Hinodechō Station (日ノ出町駅, Hinodechō-eki) is a passenger railway station located in Naka-ku, Yokohama, Kanagawa Prefecture, Japan, operated by the private railway company Keikyū.

==Lines==
Hinodechō Station is served by the Keikyū Main Line and is located 24.8 kilometers from the terminus of the line at Shinagawa Station in Tokyo.

==Station layout==
The station consists of two elevated opposed side platforms with the station building underneath.
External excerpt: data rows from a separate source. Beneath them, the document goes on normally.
- 3-Oxodecanoyl-[acyl-carrier protein] + H+ + NADPH ⇌ (R)-3-Hydroxydecanoyl-[acyl-carrier protein] + NADP+ in the cytoplasm. 3-oxoacyl-[acyl-carrier-protein] reductase (n-C10:0) (EC 1.1.1.100), encoded by fabG [b1093].
- (R)-3-Hydroxydecanoyl-[acyl-carrier protein] → H2O + trans-Dec-2-enoyl-[acyl-carrier protein] in the cytoplasm. 3-hydroxyacyl-[acyl-carrier-protein] dehydratase (n-C10:0) (EC 4.2.1.60), encoded by fabA [b0954] or fabZ [b0180].
- H+ + NADH + trans-Dec-2-enoyl-[acyl-carrier protein] → Decanoyl-ACP (n-C10:0ACP) + NAD+ in the cytoplasm. enoyl-[acyl-carrier-protein] reductase (NADH) (n-C10:0) (EC 1.3.1.9), encoded by fabI [b1288].
- Decanoyl-ACP (n-C10:0ACP) + H+ + Malonyl-[acyl-carrier protein] → 3-Oxododecanoyl-[acyl-carrier protein] + acyl carrier protein + CO2 in the cytoplasm. 3-oxoacyl-[acyl-carrier-protein] synthase (n-C12:0) (EC 2.3.1.41), encoded by fabF [b1095] or fabB [b2323].
- 3-Oxododecanoyl-[acyl-carrier protein] + H+ + NADPH ⇌ (R)-3-Hydroxydodecanoyl-[acyl-carrier protein] + NADP+ in the cytoplasm. 3-oxoacyl-[acyl-carrier-protein] reductase (n-C12:0) (EC 1.1.1.100), encoded by fabG [b1093].
- (R)-3-Hydroxydodecanoyl-[acyl-carrier protein] → H2O + trans-Dodec-2-enoyl-[acyl-carrier protein] in the cytoplasm. 3-hydroxyacyl-[acyl-carrier-protein] dehydratase (n-C12:0) (EC 4.2.1.61), encoded by fabZ [b0180] or fabA [b0954].
- H+ + NADH + trans-Dodec-2-enoyl-[acyl-carrier protein] → Dodecanoyl-ACP (n-C12:0ACP) + NAD+ in the cytoplasm. enoyl-[acyl-carrier-protein] reductase (NADH) (n-C12:0) (EC 1.3.1.9), encoded by fabI [b1288].
- Dodecanoyl-ACP (n-C12:0ACP) + H+ + Malonyl-[acyl-carrier protein] → 3-Oxotetradecanoyl-[acyl-carrier protein] + acyl carrier protein + CO2 in the cytoplasm. 3-oxoacyl-[acyl-carrier-protein] synthase (n-C14:0) (EC 2.3.1.41), encoded by fabB [b2323] or fabF [b1095].
- 3-Oxotetradecanoyl-[acyl-carrier protein] + H+ + NADPH ⇌ (R)-3-Hydroxytetradecanoyl-[acyl-carrier protein] + NADP+ in the cytoplasm. 3-oxoacyl-[acyl-carrier-protein] reductase (n-C14:0) (EC 1.1.1.100), encoded by fabG [b1093].
- (R)-3-Hydroxytetradecanoyl-[acyl-carrier protein] → H2O + trans-Tetradec-2-enoyl-[acyl-carrier protein] in the cytoplasm. 3-hydroxyacyl-[acyl-carrier-protein] dehydratase (n-C14:0) (EC 4.2.1.61), encoded by fabA [b0954] or fabZ [b0180].
- H+ + NADH + trans-Tetradec-2-enoyl-[acyl-carrier protein] → Myristoyl-ACP (n-C14:0ACP) + NAD+ in the cytoplasm. enoyl-[acyl-carrier-protein] reductase (NADH) (n-C14:0) (EC 1.3.1.9), encoded by fabI [b1288].
- H+ + Malonyl-[acyl-carrier protein] + Myristoyl-ACP (n-C14:0ACP) → 3-Oxohexadecanoyl-[acyl-carrier protein] + acyl carrier protein + CO2 in the cytoplasm. 3-oxoacyl-[acyl-carrier-protein] synthase (n-C16:0) (EC 2.3.1.41), encoded by fabB [b2323] or fabF [b1095].
- 3-Oxohexadecanoyl-[acyl-carrier protein] + H+ + NADPH ⇌ R-3-hydroxypalmitoyl-[acyl-carrier protein] + NADP+ in the cytoplasm. 3-oxoacyl-[acyl-carrier-protein] reductase (n-C16:0) (EC 1.1.1.100), encoded by fabG [b1093].
- R-3-hydroxypalmitoyl-[acyl-carrier protein] → H2O + trans-Hexadec-2-enoyl-[acyl-carrier protein] in the cytoplasm. 3-hydroxyacyl-[acyl-carrier-protein] dehydratase (n-C16:0) (EC 4.2.1.61), encoded by fabA [b0954] or fabZ [b0180].
- H+ + NADH + trans-Hexadec-2-enoyl-[acyl-carrier protein] → NAD+ + Palmitoyl-ACP (n-C16:0ACP) in the cytoplasm. enoyl-[acyl-carrier-protein] reductase (NADH) (n-C16:0) (EC 1.3.1.9), encoded by fabI [b1288].
[Modules complete in this genome]
- CMP-KDO biosynthesis, ribulose-5P => CMP-KDO (M00063)
- ADP-LDmanHep biosynthesis, sedoheptulose-7P => ADP-LDmanHep (M00064)
- UDP-Glc biosynthesis, Glc => UDP-Glc (M00549)
- Und-P-alpha-L-Ara4N biosynthesis, UDP-Glc => UDP-L-Ara4FN => Und-P-alpha-L-Ara4N (M00761)
- UDP-Gal biosynthesis, Gal => UDP-Gal (M00554)
- dTDP-L-Rha biosynthesis, Glc-1P => dTDP-L-Rha (M00793)
- UDP-GlcNAc biosynthesis, prokaryotes, Fru-6P => UDP-GlcNAc (M00909)
- UDP-MurNAc biosynthesis, Fru-6P => UDP-MurNAc (M00995)
- GDP-L-Fuc biosynthesis, GDP-Man => GDP-L-Fuc (M01016)
- UDP-GlcA/GalA biosynthesis, UDP-Glc => UDP-GlcA => UDP-GalA (M00999)
- GDP-D-Rha4N biosynthesis, Fru-6P => GDP-D-Rha4N (M01006)
- UDP-ManNAcA biosynthesis, UDP-GlcNAc => UDP-ManNAcA (M01014)
- dTDP-D-Fuc4NAc biosynthesis, Glc-1P => dTDP-D-Fuc4NAc (M01025)
- GDP-Man biosynthesis, Fru-6P => GDP-Man (M01000)
## Adenine ribonucleotide biosynthesis, IMP => ADP,ATP (module M00049, complete in this genome)
1) IMP => N6-(1,2-Dicarboxyethyl)-AMP. GTP + IMP + L-Aspartate <=> GDP + Orthophosphate + N6-(1,2-Dicarboxyethyl)-AMP (R01135, EC 6.3.4.4). Catalysed by adenylosuccinate synthase: purA (DK62_1863).
2) N6-(1,2-Dicarboxyethyl)-AMP => AMP. N6-(1,2-Dicarboxyethyl)-AMP <=> Fumarate + AMP (R01083, EC 4.3.2.2). Catalysed by adenylosuccinate lyase: purB (DK62_562).
3) AMP <=> ADP. ATP + AMP <=> 2 ADP (R00127, EC 2.7.4.3). Catalysed by adenylate kinase: DK62_212, DK62_681.
4) ADP <=> ATP. ATP + NDP <=> ADP + Nucleoside triphosphate (R00331, EC 2.7.4.6). Catalysed by nucleoside-diphosphate kinase: DK62_712.

## Guanine ribonucleotide degradation, GMP => Urate (module M00959, complete in this genome)
1) GMP => Guanosine. GMP + H2O <=> Guanosine + Orthophosphate (R01227, EC 3.1.3.5). Catalysed by 5'/3'-nucleotidase: surE.
2) Guanosine <=> Guanine. Guanosine + Orthophosphate <=> Guanine + alpha-D-Ribose 1-phosphate (R02147, EC 2.4.2.1). Catalysed by purine-nucleoside/S-methyl-5'-thioadenosine phosphorylase / adenosine deaminase: DK62_2009.
3) Guanine => Xanthine. Guanine + H2O <=> Xanthine + Ammonia (R01676, EC 3.5.4.3). Catalysed by guanine deaminase: guaD (DK62_1033).
4) Xanthine => Urate. Reaction R02103 (xdhA, xdhB), as in step 7 of module M00958.

## Further reactions
AMP => Adenine. AMP + H2O <=> Adenine + D-Ribose 5-phosphate (R00182, EC 3.2.2.4). Catalysed by AMP nucleosidase: amn (DK62_775).
Adenine <=> AMP. AMP + Diphosphate <=> Adenine + 5-Phospho-alpha-D-ribose 1-diphosphate (R00190, EC 2.4.2.7). Catalysed by adenine phosphoribosyltransferase: apt (DK62_1999).
Adenine => Hypoxanthine. Adenine + H2O <=> Hypoxanthine + Ammonia (R01244, EC 3.5.4.2). Catalysed by adenine deaminase: ade (DK62_2781).
Hypoxanthine => IMP. IMP + Diphosphate <=> Hypoxanthine + 5-Phospho-alpha-D-ribose 1-diphosphate (R01132, EC 2.4.2.8). Catalysed by hypoxanthine phosphoribosyltransferase: hpt (DK62_1596).
dGTP => Deoxyguanosine. dGTP + H2O <=> Deoxyguanosine + Triphosphate (R01856, EC 3.1.5.1). Catalysed by dGTPase: dgt (DK62_537).
dGMP => Deoxyguanosine. dGMP + H2O <=> Deoxyguanosine + Orthophosphate (R01968, EC 3.1.3.5, 3.1.3.89). Catalysed by 5'/3'-nucleotidase: surE; 5'-nucleotidase: DK62_739.
Guanine => GMP. GMP + Diphosphate <=> Guanine + 5-Phospho-alpha-D-ribose 1-diphosphate (R01229, EC 2.4.2.22, 2.4.2.8). Catalysed by hypoxanthine phosphoribosyltransferase: hpt; xanthine phosphoribosyltransferase: DK62_379.
dGMP <=> dGDP. ATP + dGMP <=> ADP + dGDP (R02090, EC 2.7.4.8). Catalysed by guanylate kinase: gmk.
Uracil => UMP. UMP + Diphosphate <=> Uracil + 5-Phospho-alpha-D-ribose 1-diphosphate (R00966, EC 2.4.2.9). Catalysed by uracil phosphoribosyltransferase: upp (DK62_2388).
UMP => Uridine. UMP + H2O <=> Uridine + Orthophosphate (R00963, EC 3.1.3.5). Catalysed by 5'/3'-nucleotidase: surE.
CMP => Cytidine. CMP + H2O <=> Cytidine + Orthophosphate (R00511, EC 3.1.3.5). Catalysed by 5'/3'-nucleotidase: surE.
CMP <=> CDP. ATP + CMP <=> ADP + CDP (R00512, EC 2.7.4.25). Catalysed by CMP/dCMP kinase: cmk (DK62_1376).
dUMP => dUDP. ATP + dUMP <=> ADP + dUDP (R02098, EC 2.7.4.9). Catalysed by dTMP kinase: tmk.
dUMP => Deoxyuridine. dUMP + H2O <=> Deoxyuridine + Orthophosphate (R02102, EC 3.1.3.5, 3.1.3.89). Catalysed by 5'/3'-nucleotidase: surE; 5'-nucleotidase: DK62_739.
dCMP => Deoxycytidine. dCMP + H2O <=> Deoxycytidine + Orthophosphate (R01664, EC 3.1.3.5, 3.1.3.89). Catalysed by 5'/3'-nucleotidase: surE; 5'-nucleotidase: DK62_739.
dCMP <=> dCDP. ATP + dCMP <=> ADP + dCDP (R01665, EC 2.7.4.25). Catalysed by CMP/dCMP kinase: cmk.
dCTP => dUTP. dCTP + H2O <=> dUTP + Ammonia (R02325, EC 3.5.4.13). Catalysed by dCTP deaminase: DK62_1077.
dTMP => Thymidine. dTMP + H2O <=> Thymidine + Orthophosphate (R01569, EC 3.1.3.5, 3.1.3.89). Catalysed by 5'/3'-nucleotidase: surE; 5'-nucleotidase: DK62_739.
dTTP => dTMP. dTTP + H2O <=> dTMP + Diphosphate (R11323, EC 3.6.1.9, 3.6.1.-). Catalysed by nucleoside triphosphate diphosphatase: DK62_358; nucleoside triphosphate pyrophosphatase: maf (DK62_1133), maf (DK62_1513).
Adenosine <=> Adenine. Adenosine + Orthophosphate <=> Adenine + alpha-D-Ribose 1-phosphate (R01561, EC 2.4.2.1). Catalysed by purine-nucleoside/S-methyl-5'-thioadenosine phosphorylase / adenosine deaminase: DK62_2009.
Xanthine => Xanthosine 5'-phosphate. Xanthosine 5'-phosphate + Diphosphate <=> Xanthine + 5-Phospho-alpha-D-ribose 1-diphosphate (R02142, EC 2.4.2.22, 2.4.2.8). Catalysed by hypoxanthine phosphoribosyltransferase: hpt; xanthine phosphoribosyltransferase: DK62_379.
Xanthosine 5'-phosphate => Xanthosine. Xanthosine 5'-phosphate + H2O <=> Xanthosine + Orthophosphate (R02719, EC 3.1.3.5). Catalysed by 5'/3'-nucleotidase: surE.
ATP => AMP. ATP + H2O <=> AMP + Diphosphate (R00087, EC 3.6.1.9). Catalysed by nucleoside triphosphate diphosphatase: DK62_358.
GTP => GMP. GTP + H2O <=> GMP + Diphosphate (R00426, EC 3.6.1.9). Catalysed by nucleoside triphosphate diphosphatase: DK62_358.
UTP => UMP. UTP + H2O <=> UMP + Diphosphate (R00662, EC 3.6.1.9, 3.6.1.-). Catalysed by nucleoside triphosphate diphosphatase: DK62_358; nucleoside triphosphate pyrophosphatase: maf.
CTP => CMP. CTP + H2O <=> CMP + Diphosphate (R00515, EC 3.6.1.9, 3.6.1.-). Catalysed by nucleoside triphosphate diphosphatase: DK62_358; nucleoside triphosphate pyrophosphatase: maf.
XTP => Xanthosine 5'-phosphate. XTP + H2O <=> Xanthosine 5'-phosphate + Diphosphate (R02720, EC 3.6.1.66). Catalysed by XTP/dITP diphosphohydrolase: rdgB (DK62_1238).
dIDP <=> dITP. ATP + dIDP <=> ADP + dITP (R03530, EC 2.7.4.6). Catalysed by nucleoside-diphosphate kinase: DK62_712.
dITP => 2'-Deoxyinosine 5'-phosphate. dITP + H2O <=> 2'-Deoxyinosine 5'-phosphate + Diphosphate (R03531, EC 3.6.1.66). Catalysed by XTP/dITP diphosphohydrolase: rdgB.
2'-Deoxyinosine 5'-phosphate => Deoxyinosine. 2'-Deoxyinosine 5'-phosphate + H2O <=> Deoxyinosine + Orthophosphate (R12958, EC 3.1.3.5, 3.1.3.89). Catalysed by 5'/3'-nucleotidase: surE; 5'-nucleotidase: DK62_739.
IDP <=> ITP. ATP + IDP <=> ADP + ITP (R00722, EC 2.7.4.6). Catalysed by nucleoside-diphosphate kinase: DK62_712.
dAMP <=> dADP. ATP + dAMP <=> ADP + dADP (R01547, EC 2.7.4.3). Catalysed by adenylate kinase: DK62_212, DK62_681.
dAMP => Deoxyadenosine. dAMP + H2O <=> Deoxyadenosine + Orthophosphate (R02088, EC 3.1.3.5, 3.1.3.89). Catalysed by 5'/3'-nucleotidase: surE; 5'-nucleotidase: DK62_739.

Platform screen doors will be installed on both platforms over a one-week period from 26 March to 2 April 2022.

===Platforms===

| 1 | ■ Keikyū Main Line | for Kamiōoka, Zushi·Hayama, Uraga |
| 2 | ■ Keikyū Main Line | for Yokohama, Haneda Airport Terminal 1·2, Shinagawa, Sengakuji, Oshiage |

==History==
Hinodechō Station was opened on 26 December 1931.

Keikyū introduced station numbering to its stations on 21 October 2010; Hinodechō Station was assigned station number KK39.

==Passenger statistics==
In fiscal 2019, the station was used by an average of 28,487 passengers daily.

The passenger figures for previous years are as shown below.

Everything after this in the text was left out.